## [TASK TO CARRY OUT]
From the entries below, transcribe exactly the lines between the line holding "Parent terms: is a RNA" and the line holding "murein units, tetrapeptide", inclusive; skip all other lines.
<<<<
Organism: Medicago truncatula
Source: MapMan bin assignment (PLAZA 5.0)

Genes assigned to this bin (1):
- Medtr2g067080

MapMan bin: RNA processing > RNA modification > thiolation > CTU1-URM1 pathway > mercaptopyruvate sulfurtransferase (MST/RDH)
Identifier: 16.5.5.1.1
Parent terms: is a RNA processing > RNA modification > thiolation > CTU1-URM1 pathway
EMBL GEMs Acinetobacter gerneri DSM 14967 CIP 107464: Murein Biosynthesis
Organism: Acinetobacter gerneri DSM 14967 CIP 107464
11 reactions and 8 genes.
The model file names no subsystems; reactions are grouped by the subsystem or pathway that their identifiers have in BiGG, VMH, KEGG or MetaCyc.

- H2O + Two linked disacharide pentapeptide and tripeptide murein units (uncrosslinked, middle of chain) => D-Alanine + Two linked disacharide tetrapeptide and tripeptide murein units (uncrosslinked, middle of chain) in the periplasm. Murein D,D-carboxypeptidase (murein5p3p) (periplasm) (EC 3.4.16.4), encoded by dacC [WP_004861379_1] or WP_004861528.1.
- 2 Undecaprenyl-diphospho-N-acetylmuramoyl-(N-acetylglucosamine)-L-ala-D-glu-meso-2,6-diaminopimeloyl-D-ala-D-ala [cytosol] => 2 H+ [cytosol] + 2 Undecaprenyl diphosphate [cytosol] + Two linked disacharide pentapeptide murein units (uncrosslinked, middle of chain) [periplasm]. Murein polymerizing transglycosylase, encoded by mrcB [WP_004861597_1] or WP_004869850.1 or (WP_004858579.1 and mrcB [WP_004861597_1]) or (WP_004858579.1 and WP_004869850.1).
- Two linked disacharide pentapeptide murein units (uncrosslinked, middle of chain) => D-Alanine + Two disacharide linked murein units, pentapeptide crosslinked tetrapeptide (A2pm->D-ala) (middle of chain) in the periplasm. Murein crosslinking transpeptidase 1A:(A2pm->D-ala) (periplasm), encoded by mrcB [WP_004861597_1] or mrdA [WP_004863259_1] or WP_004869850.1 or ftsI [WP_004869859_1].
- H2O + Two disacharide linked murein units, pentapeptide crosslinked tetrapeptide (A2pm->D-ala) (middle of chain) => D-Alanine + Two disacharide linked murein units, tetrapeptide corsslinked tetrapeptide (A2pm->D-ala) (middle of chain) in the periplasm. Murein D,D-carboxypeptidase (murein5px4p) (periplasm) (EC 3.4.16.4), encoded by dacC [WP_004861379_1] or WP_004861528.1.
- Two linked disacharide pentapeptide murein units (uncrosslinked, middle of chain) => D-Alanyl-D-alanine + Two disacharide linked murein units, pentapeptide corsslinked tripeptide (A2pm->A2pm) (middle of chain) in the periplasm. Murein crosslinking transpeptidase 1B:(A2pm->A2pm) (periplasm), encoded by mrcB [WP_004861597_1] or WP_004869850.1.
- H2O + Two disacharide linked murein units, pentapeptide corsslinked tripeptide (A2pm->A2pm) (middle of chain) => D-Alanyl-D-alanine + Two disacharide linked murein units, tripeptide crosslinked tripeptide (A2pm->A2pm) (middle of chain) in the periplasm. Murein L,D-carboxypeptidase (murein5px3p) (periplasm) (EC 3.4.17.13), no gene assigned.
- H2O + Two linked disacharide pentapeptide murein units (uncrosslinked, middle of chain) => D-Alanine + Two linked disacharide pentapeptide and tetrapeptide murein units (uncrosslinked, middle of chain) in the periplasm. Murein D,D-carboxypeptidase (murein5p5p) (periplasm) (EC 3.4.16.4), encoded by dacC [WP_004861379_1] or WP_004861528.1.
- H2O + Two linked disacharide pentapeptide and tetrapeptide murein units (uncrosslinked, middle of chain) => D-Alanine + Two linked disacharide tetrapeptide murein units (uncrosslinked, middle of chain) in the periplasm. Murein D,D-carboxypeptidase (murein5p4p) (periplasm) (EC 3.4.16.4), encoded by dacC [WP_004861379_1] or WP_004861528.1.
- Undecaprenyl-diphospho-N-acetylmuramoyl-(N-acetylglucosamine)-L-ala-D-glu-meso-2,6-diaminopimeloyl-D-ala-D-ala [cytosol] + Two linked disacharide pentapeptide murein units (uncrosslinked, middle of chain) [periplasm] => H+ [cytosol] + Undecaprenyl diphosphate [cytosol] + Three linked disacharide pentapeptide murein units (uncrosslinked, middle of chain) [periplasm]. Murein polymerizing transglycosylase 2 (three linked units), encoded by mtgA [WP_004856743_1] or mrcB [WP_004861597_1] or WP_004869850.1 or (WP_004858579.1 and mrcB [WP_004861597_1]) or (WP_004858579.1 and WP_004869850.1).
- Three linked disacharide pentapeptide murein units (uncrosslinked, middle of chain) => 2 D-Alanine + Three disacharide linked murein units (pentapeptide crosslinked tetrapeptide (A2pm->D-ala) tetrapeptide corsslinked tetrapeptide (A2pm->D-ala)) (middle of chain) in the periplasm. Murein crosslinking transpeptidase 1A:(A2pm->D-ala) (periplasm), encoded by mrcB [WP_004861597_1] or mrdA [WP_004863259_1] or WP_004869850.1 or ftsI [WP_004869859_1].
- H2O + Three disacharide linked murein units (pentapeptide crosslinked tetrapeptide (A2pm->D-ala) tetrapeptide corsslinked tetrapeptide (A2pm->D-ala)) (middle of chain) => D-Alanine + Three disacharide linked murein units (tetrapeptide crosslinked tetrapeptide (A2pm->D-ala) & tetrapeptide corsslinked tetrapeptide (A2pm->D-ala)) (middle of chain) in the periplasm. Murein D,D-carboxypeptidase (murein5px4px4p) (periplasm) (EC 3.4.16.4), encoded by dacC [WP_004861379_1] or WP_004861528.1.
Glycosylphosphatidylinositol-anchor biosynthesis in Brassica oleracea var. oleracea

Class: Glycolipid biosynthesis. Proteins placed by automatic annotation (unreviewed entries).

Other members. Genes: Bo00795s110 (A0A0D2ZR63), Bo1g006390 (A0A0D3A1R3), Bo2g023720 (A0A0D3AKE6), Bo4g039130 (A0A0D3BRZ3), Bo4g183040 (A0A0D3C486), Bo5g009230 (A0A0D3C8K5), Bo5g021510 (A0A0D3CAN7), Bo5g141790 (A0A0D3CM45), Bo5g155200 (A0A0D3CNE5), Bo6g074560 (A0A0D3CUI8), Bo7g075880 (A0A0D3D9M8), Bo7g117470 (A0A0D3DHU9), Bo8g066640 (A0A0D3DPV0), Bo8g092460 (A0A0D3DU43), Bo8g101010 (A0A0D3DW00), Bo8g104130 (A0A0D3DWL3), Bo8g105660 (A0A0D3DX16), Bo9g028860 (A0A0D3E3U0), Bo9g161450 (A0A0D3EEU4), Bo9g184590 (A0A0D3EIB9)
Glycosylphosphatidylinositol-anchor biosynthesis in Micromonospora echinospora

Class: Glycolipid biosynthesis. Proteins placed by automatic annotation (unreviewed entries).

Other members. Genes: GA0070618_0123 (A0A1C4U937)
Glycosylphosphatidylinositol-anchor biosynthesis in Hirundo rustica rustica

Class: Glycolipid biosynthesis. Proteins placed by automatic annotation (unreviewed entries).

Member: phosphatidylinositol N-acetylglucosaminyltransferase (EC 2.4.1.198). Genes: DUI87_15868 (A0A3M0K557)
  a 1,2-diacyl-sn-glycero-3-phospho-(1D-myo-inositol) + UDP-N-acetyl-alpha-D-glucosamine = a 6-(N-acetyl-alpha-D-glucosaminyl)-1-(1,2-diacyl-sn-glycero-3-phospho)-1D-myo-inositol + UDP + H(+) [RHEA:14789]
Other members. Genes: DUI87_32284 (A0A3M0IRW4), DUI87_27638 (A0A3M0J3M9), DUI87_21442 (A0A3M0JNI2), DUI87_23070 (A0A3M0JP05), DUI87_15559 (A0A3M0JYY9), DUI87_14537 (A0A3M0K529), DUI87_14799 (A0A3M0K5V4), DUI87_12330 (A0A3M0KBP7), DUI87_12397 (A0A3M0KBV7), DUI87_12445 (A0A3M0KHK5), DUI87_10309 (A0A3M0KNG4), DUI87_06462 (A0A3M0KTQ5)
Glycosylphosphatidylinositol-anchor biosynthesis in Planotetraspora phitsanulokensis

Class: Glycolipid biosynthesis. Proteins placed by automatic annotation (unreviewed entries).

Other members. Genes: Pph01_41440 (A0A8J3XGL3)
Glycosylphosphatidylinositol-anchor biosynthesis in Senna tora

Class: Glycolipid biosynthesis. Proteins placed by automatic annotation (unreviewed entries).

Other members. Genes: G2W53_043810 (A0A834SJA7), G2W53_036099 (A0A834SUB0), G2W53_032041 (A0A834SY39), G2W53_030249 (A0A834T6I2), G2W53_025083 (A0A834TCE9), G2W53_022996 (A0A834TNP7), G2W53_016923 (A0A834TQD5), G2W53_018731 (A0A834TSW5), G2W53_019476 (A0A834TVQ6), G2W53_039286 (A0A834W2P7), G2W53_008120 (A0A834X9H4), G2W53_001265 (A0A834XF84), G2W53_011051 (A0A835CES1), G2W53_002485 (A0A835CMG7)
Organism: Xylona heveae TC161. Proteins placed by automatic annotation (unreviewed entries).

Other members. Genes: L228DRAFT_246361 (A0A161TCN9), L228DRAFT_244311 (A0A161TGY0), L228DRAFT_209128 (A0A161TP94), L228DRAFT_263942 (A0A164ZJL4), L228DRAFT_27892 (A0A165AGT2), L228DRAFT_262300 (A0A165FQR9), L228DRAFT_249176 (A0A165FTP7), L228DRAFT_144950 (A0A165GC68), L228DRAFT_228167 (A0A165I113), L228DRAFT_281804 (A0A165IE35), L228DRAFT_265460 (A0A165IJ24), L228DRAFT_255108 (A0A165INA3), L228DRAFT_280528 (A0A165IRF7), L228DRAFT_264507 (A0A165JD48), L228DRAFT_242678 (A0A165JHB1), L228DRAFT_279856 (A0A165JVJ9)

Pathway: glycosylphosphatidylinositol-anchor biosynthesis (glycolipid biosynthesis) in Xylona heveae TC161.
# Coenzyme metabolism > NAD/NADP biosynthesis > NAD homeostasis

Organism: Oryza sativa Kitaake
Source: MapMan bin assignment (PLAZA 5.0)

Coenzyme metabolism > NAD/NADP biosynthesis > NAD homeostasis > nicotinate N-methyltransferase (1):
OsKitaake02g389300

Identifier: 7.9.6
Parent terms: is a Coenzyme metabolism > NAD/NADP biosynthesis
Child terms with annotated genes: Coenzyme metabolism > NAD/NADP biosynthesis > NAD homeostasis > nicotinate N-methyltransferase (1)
>>>>
## [RESPONSE TO THIS TASK]
Parent terms: is a RNA processing > RNA modification > thiolation > CTU1-URM1 pathway
EMBL GEMs Acinetobacter gerneri DSM 14967 CIP 107464: Murein Biosynthesis
Organism: Acinetobacter gerneri DSM 14967 CIP 107464
11 reactions and 8 genes.
The model file names no subsystems; reactions are grouped by the subsystem or pathway that their identifiers have in BiGG, VMH, KEGG or MetaCyc.

- H2O + Two linked disacharide pentapeptide and tripeptide murein units (uncrosslinked, middle of chain) => D-Alanine + Two linked disacharide tetrapeptide and tripeptide murein units (uncrosslinked, middle of chain) in the periplasm. Murein D,D-carboxypeptidase (murein5p3p) (periplasm) (EC 3.4.16.4), encoded by dacC [WP_004861379_1] or WP_004861528.1.
- 2 Undecaprenyl-diphospho-N-acetylmuramoyl-(N-acetylglucosamine)-L-ala-D-glu-meso-2,6-diaminopimeloyl-D-ala-D-ala [cytosol] => 2 H+ [cytosol] + 2 Undecaprenyl diphosphate [cytosol] + Two linked disacharide pentapeptide murein units (uncrosslinked, middle of chain) [periplasm]. Murein polymerizing transglycosylase, encoded by mrcB [WP_004861597_1] or WP_004869850.1 or (WP_004858579.1 and mrcB [WP_004861597_1]) or (WP_004858579.1 and WP_004869850.1).
- Two linked disacharide pentapeptide murein units (uncrosslinked, middle of chain) => D-Alanine + Two disacharide linked murein units, pentapeptide crosslinked tetrapeptide (A2pm->D-ala) (middle of chain) in the periplasm. Murein crosslinking transpeptidase 1A:(A2pm->D-ala) (periplasm), encoded by mrcB [WP_004861597_1] or mrdA [WP_004863259_1] or WP_004869850.1 or ftsI [WP_004869859_1].
- H2O + Two disacharide linked murein units, pentapeptide crosslinked tetrapeptide (A2pm->D-ala) (middle of chain) => D-Alanine + Two disacharide linked murein units, tetrapeptide corsslinked tetrapeptide (A2pm->D-ala) (middle of chain) in the periplasm. Murein D,D-carboxypeptidase (murein5px4p) (periplasm) (EC 3.4.16.4), encoded by dacC [WP_004861379_1] or WP_004861528.1.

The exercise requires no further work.